• RECORDS SHOWN:
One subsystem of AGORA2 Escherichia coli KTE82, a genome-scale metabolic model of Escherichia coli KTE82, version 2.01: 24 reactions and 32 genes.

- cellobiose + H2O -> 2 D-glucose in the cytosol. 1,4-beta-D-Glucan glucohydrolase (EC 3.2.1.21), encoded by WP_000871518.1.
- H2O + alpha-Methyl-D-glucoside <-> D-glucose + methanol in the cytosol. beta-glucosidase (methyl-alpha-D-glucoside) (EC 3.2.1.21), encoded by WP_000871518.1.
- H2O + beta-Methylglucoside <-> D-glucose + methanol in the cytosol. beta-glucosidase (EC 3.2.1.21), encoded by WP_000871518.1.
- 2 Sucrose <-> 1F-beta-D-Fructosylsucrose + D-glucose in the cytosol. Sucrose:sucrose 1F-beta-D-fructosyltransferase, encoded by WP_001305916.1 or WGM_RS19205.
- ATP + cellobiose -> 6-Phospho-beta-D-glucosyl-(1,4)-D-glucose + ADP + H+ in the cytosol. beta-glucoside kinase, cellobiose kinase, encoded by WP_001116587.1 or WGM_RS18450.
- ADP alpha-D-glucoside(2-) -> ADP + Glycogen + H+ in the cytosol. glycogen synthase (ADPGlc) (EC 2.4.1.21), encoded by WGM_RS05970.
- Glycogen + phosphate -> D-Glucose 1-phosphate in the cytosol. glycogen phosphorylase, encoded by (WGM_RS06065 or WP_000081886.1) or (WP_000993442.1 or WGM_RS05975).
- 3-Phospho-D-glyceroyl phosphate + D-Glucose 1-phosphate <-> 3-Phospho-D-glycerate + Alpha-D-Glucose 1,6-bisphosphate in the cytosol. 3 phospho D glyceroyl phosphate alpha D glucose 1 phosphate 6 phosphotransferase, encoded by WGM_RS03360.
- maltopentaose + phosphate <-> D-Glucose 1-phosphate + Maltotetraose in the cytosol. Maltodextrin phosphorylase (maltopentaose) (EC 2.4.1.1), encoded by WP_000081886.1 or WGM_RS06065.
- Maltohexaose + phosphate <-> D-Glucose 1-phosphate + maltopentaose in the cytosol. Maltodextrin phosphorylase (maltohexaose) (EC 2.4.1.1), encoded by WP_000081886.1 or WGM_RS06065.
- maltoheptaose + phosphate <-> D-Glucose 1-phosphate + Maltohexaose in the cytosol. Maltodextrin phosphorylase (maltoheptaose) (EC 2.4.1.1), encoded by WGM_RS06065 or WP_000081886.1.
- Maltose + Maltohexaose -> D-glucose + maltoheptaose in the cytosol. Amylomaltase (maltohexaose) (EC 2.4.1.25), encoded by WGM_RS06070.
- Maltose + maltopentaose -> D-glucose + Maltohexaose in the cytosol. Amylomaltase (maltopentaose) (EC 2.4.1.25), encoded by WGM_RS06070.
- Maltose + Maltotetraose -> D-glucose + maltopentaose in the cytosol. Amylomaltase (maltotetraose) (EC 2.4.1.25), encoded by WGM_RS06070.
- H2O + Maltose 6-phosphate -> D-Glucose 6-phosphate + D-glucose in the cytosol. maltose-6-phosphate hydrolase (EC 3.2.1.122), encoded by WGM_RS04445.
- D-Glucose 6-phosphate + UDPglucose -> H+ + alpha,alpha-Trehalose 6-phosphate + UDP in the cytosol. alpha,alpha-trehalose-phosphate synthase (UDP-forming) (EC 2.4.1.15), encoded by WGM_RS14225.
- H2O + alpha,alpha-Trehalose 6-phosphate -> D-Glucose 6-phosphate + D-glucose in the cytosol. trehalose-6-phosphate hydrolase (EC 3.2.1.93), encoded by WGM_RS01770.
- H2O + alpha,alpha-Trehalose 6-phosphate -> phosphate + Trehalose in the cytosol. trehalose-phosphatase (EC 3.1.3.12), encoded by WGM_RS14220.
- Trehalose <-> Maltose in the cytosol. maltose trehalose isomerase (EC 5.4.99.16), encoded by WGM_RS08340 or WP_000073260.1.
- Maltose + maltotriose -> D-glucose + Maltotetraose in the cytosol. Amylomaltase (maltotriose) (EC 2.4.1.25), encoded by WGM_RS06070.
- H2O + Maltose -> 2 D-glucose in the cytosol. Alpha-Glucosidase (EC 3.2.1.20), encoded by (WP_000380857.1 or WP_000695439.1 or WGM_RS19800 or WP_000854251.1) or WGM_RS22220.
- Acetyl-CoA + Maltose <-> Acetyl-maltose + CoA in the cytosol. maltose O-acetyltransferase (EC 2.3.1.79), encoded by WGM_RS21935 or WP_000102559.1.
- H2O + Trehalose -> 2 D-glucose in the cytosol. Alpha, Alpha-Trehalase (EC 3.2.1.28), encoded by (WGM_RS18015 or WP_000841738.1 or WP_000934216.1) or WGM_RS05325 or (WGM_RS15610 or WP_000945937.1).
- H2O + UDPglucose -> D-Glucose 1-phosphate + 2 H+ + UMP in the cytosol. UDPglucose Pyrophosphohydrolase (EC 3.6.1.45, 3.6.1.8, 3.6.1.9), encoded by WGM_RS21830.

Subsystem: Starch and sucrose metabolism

• PROBLEM TO WORK ON: Reproduce each line of the material in which the string "methanol" occurs.

• TASK ANSWER:
- H2O + alpha-Methyl-D-glucoside <-> D-glucose + methanol in the cytosol. beta-glucosidase (methyl-alpha-D-glucoside) (EC 3.2.1.21), encoded by WP_000871518.1.
- H2O + beta-Methylglucoside <-> D-glucose + methanol in the cytosol. beta-glucosidase (EC 3.2.1.21), encoded by WP_000871518.1.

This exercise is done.